I have been able to investigate garbage collector activity only in the first
phase of the behavior I described in my previopus post, while the memory
footprint is still around 70 MB. The garbage collector is very active (1,300
level 0 GCs, 290 level 1 GCs and 14 level 2 GCs in one hour). Unfortunately
the memory profiler I am using (.NET Memory Profiler 2.0) slows the
application down so it never reaches the point where the footprint starts to
grow).

By the time the application (without profiling) reaches 250 MB memory use on
my development system, which has 500 MB of RAM, the system is almost out of
memory. I have observed the application grow to 800 MB running on a server;
the servers have 2 GB of memory.
 
The numbers I gave are not virtually meaningless.

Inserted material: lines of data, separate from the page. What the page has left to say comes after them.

(4Z,7Z,10Z,13Z,16Z)-docosapentaenoate biosynthesis (6-desaturase) in an organism or community that the file does not name
Subsystem of Fischerella-sp-NIES-3754 (paromita98/RECONSTRUCTION-OF-GENOME-SCALE-METABOLIC-MODEL), a genome-scale metabolic model of an organism or community that the file does not name. It holds 41 reactions.

- CoA + 3-Oxoadipyl-CoA → Acetyl-CoA + Succinyl-CoA in the cytosol. Succinyl-CoA:acetyl-CoA C-acyltransferase (EC 2.3.1.9, 2.3.1.16), no gene assigned.
- Acetyl-CoA + Propionyl-CoA ⇌ CoA + 2-Methylacetoacetyl-CoA in the cytosol. acetyl-CoA:propanoyl-CoA 2-C-acetyltransferase (EC 2.3.1.9, 2.3.1.16), no gene assigned.
- Acetyl-CoA + Butyryl-CoA ⇌ CoA + 3-Oxohexanoyl-CoA in the cytosol. butanoyl-CoA:acetyl-CoA C-butanoyltransferase (EC 2.3.1.9, 2.3.1.16), no gene assigned.
- Acetyl-CoA + Octanoyl-CoA ⇌ CoA + 3-Oxodecanoyl-CoA in the cytosol. Octanoyl-CoA:acetyl-CoA C-acyltransferase (EC 2.3.1.9, 2.3.1.16), no gene assigned.
- Acetyl-CoA + Myristoyl-CoA ⇌ CoA + 3-Oxopalmitoyl-CoA in the cytosol. myristoyl-CoA:acetylCoA C-myristoyltransferase (EC 2.3.1.9, 2.3.1.16), no gene assigned.
- Acetyl-CoA + Decanoyl-CoA ⇌ CoA + 3-Oxododecanoyl-CoA in the cytosol. Decanoyl-CoA:acetyl-CoA C-acyltransferase (EC 2.3.1.9, 2.3.1.16), no gene assigned.
- Acetyl-CoA + Hexanoyl-CoA ⇌ CoA + 3-Oxooctanoyl-CoA in the cytosol. Hexanoyl-CoA:acetyl-CoA C-acyltransferase (EC 2.3.1.9, 2.3.1.16), no gene assigned.
- CoA + Benzoyl acetyl-CoA ⇌ H+ + Acetyl-CoA + Benzoyl-CoA in the cytosol. rxn03796 (EC 2.3.1.9, 2.3.1.16), no gene assigned.
- Acetyl-CoA + Acyl-CoA ⇌ CoA + 3-Oxoacyl-CoA in the cytosol. Acyl-CoA:acetyl-CoA C-acyltransferase (EC 2.3.1.9, 2.3.1.16), no gene assigned.
- Acetyl-CoA + Lauroyl-CoA ⇌ CoA + 3-Oxotetradecanoyl-CoA in the cytosol. Lauroyl-CoA:acetyl-CoA C-acyltransferase (EC 2.3.1.9, 2.3.1.16), no gene assigned.
- Acetyl-CoA + OPC6-CoA ⇌ CoA + 3-Oxo-OPC8-CoA in the cytosol. rxn07681 (EC 2.3.1.9, 2.3.1.16), no gene assigned.
- Acetyl-CoA + OPC4-CoA ⇌ CoA + 3-Oxo-OPC6-CoA in the cytosol. rxn07685 (EC 2.3.1.9, 2.3.1.16), no gene assigned.
- Acetyl-CoA + (+)-7-Isojasmonic acid CoA ⇌ CoA + 3-Oxo-OPC4-CoA in the cytosol. rxn07689 (EC 2.3.1.9, 2.3.1.16), no gene assigned.
- Acetyl-CoA + (4Z,7Z,10Z,13Z,16Z,19Z)-Docosahexaenoyl-CoA ⇌ CoA + (6Z,9Z,12Z,15Z,18Z,21Z)-3-Oxotetracosahexa-6,9,12,15,18,21-enoyl-CoA in the cytosol. rxn07727 (EC 2.3.1.9, 2.3.1.16), no gene assigned.
- Acetyl-CoA + (4Z,7Z,10Z,13Z,16Z)-Docosapentaenoyl-CoA ⇌ CoA + (6Z,9Z,12Z,15Z,18Z)-3-Oxotetracosapenta-6,9,12,15,18-enoyl-CoA in the cytosol. rxn07743 (EC 2.3.1.9, 2.3.1.16), no gene assigned.
- CoA + 7-Methyl-3-oxo-6-octenoyl-CoA ⇌ Acetyl-CoA + 5-Methylhex-4-enoyl-CoA in the cytosol. 7-methyl-3-oxo-6-octenoyl-CoA:acetyl-CoA C-acyltransferase (EC 2.3.1.9, 2.3.1.16), no gene assigned.
- CoA + 5-Methyl-3-oxo-4-hexenoyl-CoA ⇌ H+ + Acetyl-CoA + Dimethylacryloyl-CoA in the cytosol. 3-methylcrotonyl-CoA:acetyl-CoA C-acyltransferase (EC 2.3.1.9, 2.3.1.16), no gene assigned.
- 3-Hydroxyisovaleryl-CoA ⇌ H2O + H+ + Dimethylacryloyl-CoA in the cytosol. 3-Hydroxyisopentyl-CoA hydro-lyase (EC 4.2.1.17), no gene assigned.
- 3-Hydroxypropanoyl-CoA ⇌ H2O + Acrylyl-CoA in the cytosol. 3-Hydroxypropionyl-CoA hydro-lyase (EC 4.2.1.116), no gene assigned.
- (S)-3-Hydroxydodecanoyl-CoA ⇌ H2O + (2E)-Dodecenoyl-CoA in the cytosol. (S)-3-Hydroxydodecanoyl-CoA hydro-lyase (EC 4.2.1.74), no gene assigned.
- 2-methyl-3-hydroxy-butyryl-CoA ⇌ H2O + Tiglyl-CoA in the cytosol. (2S,3S)-3-Hydroxy-2-methylbutanoyl-CoA hydro-liase (EC 4.2.1.17), no gene assigned.
- H2O + H+ + Tiglyl-CoA ⇌ 3-Hydroxy-2-methyl-butyryl-CoA in the cytosol. Enoyl-CoA-hydratase-1 (EC 4.2.1.17), no gene assigned.
- H2O + Methacrylyl-CoA ⇌ (S)-3-Hydroxyisobutyryl-CoA in the cytosol. (S)-3-Hydroxyisobutyryl-CoA hydro-lyase (EC 4.2.1.17), no gene assigned.
- (S)-3-Hydroxyhexadecanoyl-CoA ⇌ H2O + (2E)-Hexadecenoyl-CoA in the cytosol. (S)-3-Hydroxyhexadecanoyl-CoA hydro-lyase (EC 4.2.1.74), no gene assigned.
- (S)-3-Hydroxytetradecanoyl-CoA ⇌ H2O + (2E)-Tetradecenoyl-CoA in the cytosol. (S)-3-Hydroxytetradecanoyl-CoA hydro-lyase (EC 4.2.1.74), no gene assigned.
- (S)-Hydroxydecanoyl-CoA ⇌ H2O + (2E)-Decenoyl-CoA in the cytosol. (S)-Hydroxydecanoyl-CoA hydro-lyase (EC 4.2.1.74), no gene assigned.
- (S)-Hydroxyoctanoyl-CoA ⇌ H2O + (2E)-Octenoyl-CoA in the cytosol. (S)-Hydroxyoctanoyl-CoA hydro-lyase (EC 4.2.1.74), no gene assigned.
- (S)-Hydroxyhexanoyl-CoA ⇌ H2O + (2E)-Hexenoyl-CoA in the cytosol. (S)-Hydroxyhexanoyl-CoA hydro-lyase (EC 4.2.1.74), no gene assigned.
- CoA + 3alpha,7alpha-Dihydroxy-5beta-24-oxocholestanoyl-CoA → Propionyl-CoA + Chenodeoxyglycocholoyl-CoA in the cytosol. acetyl-CoA C-acyltransferase, putative / 3-ketoacyl-CoA thiolase, putative (EC 2.3.1.9, 2.3.1.16), no gene assigned.
- H2O + cis-2-Methyl-5-isopropylhexa-2,5-dienoyl-CoA ⇌ 3-Hydroxy-2,6-dimethyl-5-methylene-heptanoyl-CoA in the cytosol. cis-2-Methyl-5-isopropylhexa-2,5-dienoyl-CoA hydro-lyase (EC 4.2.1.17), no gene assigned.
- H2O + trans-2-Methyl-5-isopropylhexa-2,5-dienoyl-CoA ⇌ 3-Hydroxy-2,6-dimethyl-5-methylene-heptanoyl-CoA in the cytosol. trans-2-Methyl-5-isopropylhexa-2,5-dienoyl-CoA hydro-lyase (EC 4.2.1.17), no gene assigned.
- H2O + 5-Carboxy-2-pentenoyl-CoA ⇌ H+ + (3S)-3-Hydroxyadipyl-CoA in the cytosol. (3S)-3-hydroxyacyl-CoA hydro-lyase (EC 4.2.1.17), no gene assigned.
- (S)-3-Hydroxyacyl-CoA ⇌ H2O + trans-2-Enoyl-CoA in the cytosol. (3S)-3-Hydroxyacyl-CoA hydro-lyase (EC 4.2.1.74), no gene assigned.
- (R)-3-Hydroxyacyl-CoA ⇌ H2O + cis-2,3-Dehydroacyl-CoA in the cytosol. (3R)-3-Hydroxyacyl-CoA hydro-lyase (EC 4.2.1.17), no gene assigned.
- 3-Hydroxy-OPC8-CoA ⇌ H2O + trans-2-Enoyl-OPC8-CoA in the cytosol. rxn07679 (EC 4.2.1.74), no gene assigned.
- 3-Hydroxy-OPC6-CoA ⇌ H2O + trans-2-Enoyl-OPC6-CoA in the cytosol. rxn07683 (EC 4.2.1.74), no gene assigned.
- 3-Hydroxy-OPC4-CoA ⇌ H2O + trans-2-Enoyl-OPC4-CoA in the cytosol. rxn07687 (EC 4.2.1.74), no gene assigned.
- H2O + (2E)-5-Methylhexa-2,4-dienoyl-CoA ⇌ 3-Hydroxy-5-methylhex-4-enoyl-CoA in the cytosol. 3-hydroxy-5-methylhex-4-enoyl-CoA hydro-lyase (EC 4.2.1.17), no gene assigned.
- (S)-3-Hydroxyoctadecanoyl-CoA ⇌ H2O + (2E)-Octadecenoyl-CoA in the cytosol. 3-hydroxyacyl-CoA dehydratase (3-hydroxyoctadecanoyl-CoA) (EC 4.2.1.17), no gene assigned.
- CoA + 3-Oxostearoyl-CoA → H+ + Acetyl-CoA + Palmitoyl-CoA in the cytosol. 3-ketoacyl-CoA thiolase (EC 2.3.1.9, 2.3.1.16), no gene assigned.
- H2O + H+ + Methacrylyl-CoA ⇌ 3-Hydroxyisobutyryl-CoA in the cytosol. Enoyl-CoA hydratase (EC 4.2.1.17), no gene assigned.
dTDP-alpha-D-mycaminose biosynthesis in Oribacterium sinus F0268
Subsystem of Generated by homology with MetaCyc database (JunGeng/Microbiota-D3), a genome-scale metabolic model of Oribacterium sinus F0268. It holds 3 reactions and 3 genes.

reaction | equation | compartment | EC | gene rule | PMID
DTDPGLUCOSEPP-RXN: glucose-1-phosphate thymidylyltransferase;dTDP-glucose pyrophosphorylase | alpha-D-glucopyranose 1-phosphate + H+ + dTTP -> dTDP-alpha-D-glucose + diphosphate | system | 2.7.7.24 | WP_007155813.1 | -
DTDPGLUCDEHYDRAT-RXN: dTDP-glucose 4,6-dehydratase;dTDP-D-glucose 4,6-dehydratase;dTDP-glucose-4,6-dehydratase | dTDP-alpha-D-glucose -> dTDP-4-dehydro-6-deoxy-alpha-D-glucopyranose + H2O | system | 4.2.1.46 | WP_007155814.1 | -
RXN-12840: TDP-4-oxo-6-deoxy-alpha-D-glucose-3,4-oxoisomerase | dTDP-4-dehydro-6-deoxy-alpha-D-glucopyranose -> dTDP-3-dehydro-6-deoxy-alpha-D-glucopyranose | system | 5.3.2.4 | WP_040649048.1 | -
Methanothermobacter_A_sp_ (MetabioinfomicsLab/Sanguineti_2025_code): ceramide degradation by alpha-oxidation
Organism: an organism or community that the file does not name
37 reactions and 2 genes.

reaction | equation | compartment | EC | gene rule | PMID
2,5-dioxopentanoate:NADP+ 5-oxidoreductase | H2O + NADP + 2,5-Dioxopentanoate <=> 2 H+ + NADPH + 2-Oxoglutarate | cytosol | 1.2.1.26 | mca_mca_bin_63425_contig_75396_1886_3250 | -
3-aminopropanal:NAD+ oxidoreductase | 2 H+ + NADH + beta-Alanine <=> H2O + NAD + 3-Aminopropanal | cytosol | 1.2.1.19, 1.5.1.35 | mca_mca_bin_63425_contig_75396_1886_3250 | -
Butanoate:CoA ligase (AMP-forming) | ATP + CoA + Butyrate => H+ + PPi + AMP + Butyryl-CoA | cytosol | 6.2.1.3 | mca_mca_bin_63425_contig_83482_916_2565 | -
Palmitate:CoA ligase (AMP-forming) | ATP + CoA + Palmitate => H+ + PPi + AMP + Palmitoyl-CoA | cytosol | 6.2.1.3 | mca_mca_bin_63425_contig_83482_916_2565 | -
4-aminobutanal:NAD+ 1-oxidoreductase | H2O + NAD + 4-Aminobutanal => 2 H+ + NADH + GABA | cytosol | 1.2.1.19, 1.5.1.35 | mca_mca_bin_63425_contig_75396_1886_3250 | -
4-Trimethylammoniobutanal:NAD+ 1-oxidoreductase | H2O + NAD + 4-Trimethylammoniobutanal <=> 2 H+ + NADH + gamma-butyrobetaine | cytosol | 1.2.1.47 | mca_mca_bin_63425_contig_75396_1886_3250 | -
FACOAL140(ISO) | ATP + CoA + fa1 => PPi + AMP + fa1coa | cytosol | 6.2.1.3 | mca_mca_bin_63425_contig_83482_916_2565 | -
FACOAL150(anteiso) | ATP + CoA + fa4 => PPi + AMP + fa4coa | cytosol | 6.2.1.3 | mca_mca_bin_63425_contig_83482_916_2565 | -
FACOAL150(ISO) | ATP + CoA + fa3 => PPi + AMP + fa3coa | cytosol | 6.2.1.3 | mca_mca_bin_63425_contig_83482_916_2565 | -
FACOAL160(ISO) | ATP + CoA + fa6 => PPi + AMP + fa6coa | cytosol | 6.2.1.3 | mca_mca_bin_63425_contig_83482_916_2565 | -
FACOAL170(anteiso) | ATP + CoA + fa12 => PPi + AMP + fa12coa | cytosol | 6.2.1.3 | mca_mca_bin_63425_contig_83482_916_2565 | -
FACOAL170(ISO) | ATP + CoA + fa11 => PPi + AMP + fa11coa | cytosol | 6.2.1.3 | mca_mca_bin_63425_contig_83482_916_2565 | -
acyl-coenzyme A ligase | ATP + CoA + Myristic acid => H+ + PPi + AMP + Myristoyl-CoA | cytosol | 6.2.1.3 | mca_mca_bin_63425_contig_83482_916_2565 | -
fatty-acid-CoA ligase (decanoate transport via vectoral Co-A coupling) | ATP [cytosol] + CoA [cytosol] + H+ [extracellular space] + Decanoate [extracellular space] => 2 H+ [cytosol] + PPi [cytosol] + AMP [cytosol] + Decanoyl-CoA [cytosol] | several | 6.2.1.3 | mca_mca_bin_63425_contig_83482_916_2565 | -
fatty-acid-CoA ligase (dodecanoate transport via vectoral Co-A coupling) | ATP [cytosol] + CoA [cytosol] + H+ [extracellular space] + ddca [extracellular space] => 2 H+ [cytosol] + PPi [cytosol] + AMP [cytosol] + Lauroyl-CoA [cytosol] | several | 6.2.1.3 | mca_mca_bin_63425_contig_83482_916_2565 | -
fatty-acid-CoA ligase (tetradecanoate transport via vectoral Co-A coupling) | ATP [cytosol] + CoA [cytosol] + H+ [extracellular space] + Myristic acid [extracellular space] => 2 H+ [cytosol] + PPi [cytosol] + AMP [cytosol] + Myristoyl-CoA [cytosol] | several | 6.2.1.3 | mca_mca_bin_63425_contig_83482_916_2565 | -
fatty-acid-CoA ligase (tetradecenoate transport via vectoral Co-A coupling) | ATP [cytosol] + CoA [cytosol] + H+ [extracellular space] + tetradecenoate [extracellular space] => H+ [cytosol] + PPi [cytosol] + AMP [cytosol] + Tetradecenoyl-CoA [cytosol] | several | 6.2.1.3 | mca_mca_bin_63425_contig_83482_916_2565 | -
fatty-acid-CoA ligase (hexadecanoate transport via vectoral Co-A coupling) | ATP [cytosol] + CoA [cytosol] + H+ [extracellular space] + Palmitate [extracellular space] => 2 H+ [cytosol] + PPi [cytosol] + AMP [cytosol] + Palmitoyl-CoA [cytosol] | several | 6.2.1.3 | mca_mca_bin_63425_contig_83482_916_2565 | -
fatty-acid-CoA ligase (hexadecenoate transport via vectoral Co-A coupling) | ATP [cytosol] + CoA [cytosol] + H+ [extracellular space] + hexadecenoate [extracellular space] => H+ [cytosol] + PPi [cytosol] + AMP [cytosol] + Hexadecenoyl-CoA [cytosol] | several | 6.2.1.3 | mca_mca_bin_63425_contig_83482_916_2565 | -
fatty-acid-CoA ligase (octadecanoate transport via vectoral Co-A coupling) | ATP [cytosol] + CoA [cytosol] + H+ [extracellular space] + ocdca [extracellular space] => 2 H+ [cytosol] + PPi [cytosol] + AMP [cytosol] + strcoa [cytosol] | several | 6.2.1.3 | mca_mca_bin_63425_contig_83482_916_2565 | -
fatty-acid-CoA ligase (octadecenoate transport via vectoral Co-A coupling) | ATP [cytosol] + CoA [cytosol] + H+ [extracellular space] + octadecenoate [extracellular space] => H+ [cytosol] + PPi [cytosol] + AMP [cytosol] + Octadecenoyl-CoA [cytosol] | several | 6.2.1.3 | mca_mca_bin_63425_contig_83482_916_2565 | -
fatty-acid-CoA ligase (hexanoate transport via vectoral Co-A coupling) | ATP [cytosol] + CoA [cytosol] + H+ [extracellular space] + Hexanoate [extracellular space] => 2 H+ [cytosol] + PPi [cytosol] + AMP [cytosol] + Hexanoyl-CoA [cytosol] | several | 6.2.1.3 | mca_mca_bin_63425_contig_83482_916_2565 | -
fatty-acid-CoA ligase (octanoate transport via vectoral Co-A coupling) | ATP [cytosol] + CoA [cytosol] + H+ [extracellular space] + octanoate [extracellular space] => 2 H+ [cytosol] + PPi [cytosol] + AMP [cytosol] + Octanoyl-CoA [cytosol] | several | 6.2.1.3 | mca_mca_bin_63425_contig_83482_916_2565 | -
octanoyl-CoA ligase | ATP + CoA + octanoate => H+ + PPi + AMP + Octanoyl-CoA | cytosol | 6.2.1.3 | mca_mca_bin_63425_contig_83482_916_2565 | -
fatty-acid--CoA ligase (octadecynoate) | ATP + CoA + octadecynoate => PPi + AMP + Octadecynoyl-CoA | cytosol | 6.2.1.3 | mca_mca_bin_63425_contig_83482_916_2565 | -
acyl-coenzyme A ligase | ATP + CoA + ocdca => H+ + PPi + AMP + strcoa | cytosol | 6.2.1.3 | mca_mca_bin_63425_contig_83482_916_2565 | -
acyl-coenzyme A ligase | ATP + CoA + ddca => H+ + PPi + AMP + Lauroyl-CoA | cytosol | 6.2.1.3 | mca_mca_bin_63425_contig_83482_916_2565 | -
fatty-acid--CoA ligase (decanoate), peroxisomal | ATP + CoA + Decanoate => H+ + PPi + AMP + Decanoyl-CoA | cytosol | 6.2.1.3 | mca_mca_bin_63425_contig_83482_916_2565 | -
fatty-acid--CoA ligase (Iso-C16:1) | ATP + CoA + Fatty acid (Iso-C16:1) <=> H+ + PPi + AMP + Iso-C16:1 CoA | cytosol | 6.2.1.3 | mca_mca_bin_63425_contig_83482_916_2565 | -
fatty-acid--CoA ligase (anteiso-C17:1) | ATP + CoA + Fatty acid (Anteiso-C17:1) <=> H+ + PPi + AMP + Anteiso-C17:1 CoA | cytosol | 6.2.1.3 | mca_mca_bin_63425_contig_83482_916_2565 | -
fatty-acid--CoA ligase (Iso-C17:1) | ATP + CoA + Fatty acid (Iso-C17:1) <=> H+ + PPi + AMP + Iso-C17:1 CoA | cytosol | 6.2.1.3 | mca_mca_bin_63425_contig_83482_916_2565 | -
fatty-acid--CoA ligase (Iso-C14:0) | ATP + CoA + fa1 => PPi + AMP + Iso-C14:0 CoA | cytosol | 6.2.1.3 | mca_mca_bin_63425_contig_83482_916_2565 | -
fatty-acid--CoA ligase (anteiso-C15:0) | ATP + CoA + fa4 => PPi + AMP + Anteiso-C15:0 CoA | cytosol | 6.2.1.3 | mca_mca_bin_63425_contig_83482_916_2565 | -
fatty-acid--CoA ligase (Iso-C15:0) | ATP + CoA + fa3 => PPi + AMP + Iso-C15:0 CoA | cytosol | 6.2.1.3 | mca_mca_bin_63425_contig_83482_916_2565 | -
fatty-acid--CoA ligase (Iso-C16:0) | ATP + CoA + fa6 => PPi + AMP + Iso-C16:0 CoA | cytosol | 6.2.1.3 | mca_mca_bin_63425_contig_83482_916_2565 | -
fatty-acid--CoA ligase (Iso-C17:0) | ATP + CoA + fa11 => PPi + AMP + Iso-C17:0 CoA | cytosol | 6.2.1.3 | mca_mca_bin_63425_contig_83482_916_2565 | -
acyl coa transferase (c18:1(c9)) | ATP + CoA + Oleate => H+ + PPi + AMP + cis-octadec-9-enoyl-coa | cytosol | 6.2.1.3 | mca_mca_bin_63425_contig_83482_916_2565 | -

Genes: mca_mca_bin_63425_contig_75396_1886_3250, mca_mca_bin_63425_contig_83482_916_2565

Our application occasionally throws out of memory errors (a total of two
times in one month of sporadic production running on six different
servers).
That is why I am working on this problem.

You didn't say that before. It's context. Keep telling us those things.
I have been able to investigate garbage collector activity only in the
first
phase of the behavior I described in my previopus post, while the memory
footprint is still around 70 MB.

You didn't mention your investigation, either. You just quoted numbers.
The garbage collector is very active (1,300
level 0 GCs, 290 level 1 GCs and 14 level 2 GCs in one hour).
Unfortunately
the memory profiler I am using (.NET Memory Profiler 2.0) slows the
application down so it never reaches the point where the footprint starts
to
grow).

By the time the application (without profiling) reaches 250 MB memory use
on
my development system, which has 500 MB of RAM, the system is almost out
of
memory.

250MB physical or virtual? What was the size of your system cache?
I have observed the application grow to 800 MB running on a server;
the servers have 2 GB of memory.

Have the servers run out of memory as well?

You may well be going about this the right way, but you haven't said so in
your posts. You've got all the information about what's going on - please
share it with the newsgroup!


John Saunders
 
Hi,

First of all, I would like to confirm my understanding of your issue. From
your description, I understand that you got some memory erros when using
large DataSet to cache data. If there is any misunderstanding, please feel
free to let me know.

Could you let us know more information on the exceptions? For example, what
kind of exception and exception messages. Could you explain more on your
project. If the DataSet is too large in memory, it will be hard for us to
manage data and encounter a performance hit. I think we can try to find a
way to put less data in memory to release more resources.

Kevin Yu
=======
"This posting is provided "AS IS" with no warranties, and confers no
rights."
 
One factor that will contribute to this sort of memory usage is the use of
DataViews. When a DataView contains sort or filter parameters the DataTable's
internal indexes ArrayList gets an Index object added which contains an int array
with the row number of the rows the DataView refers to. The same thing happens
when you use the DataTable's Select method.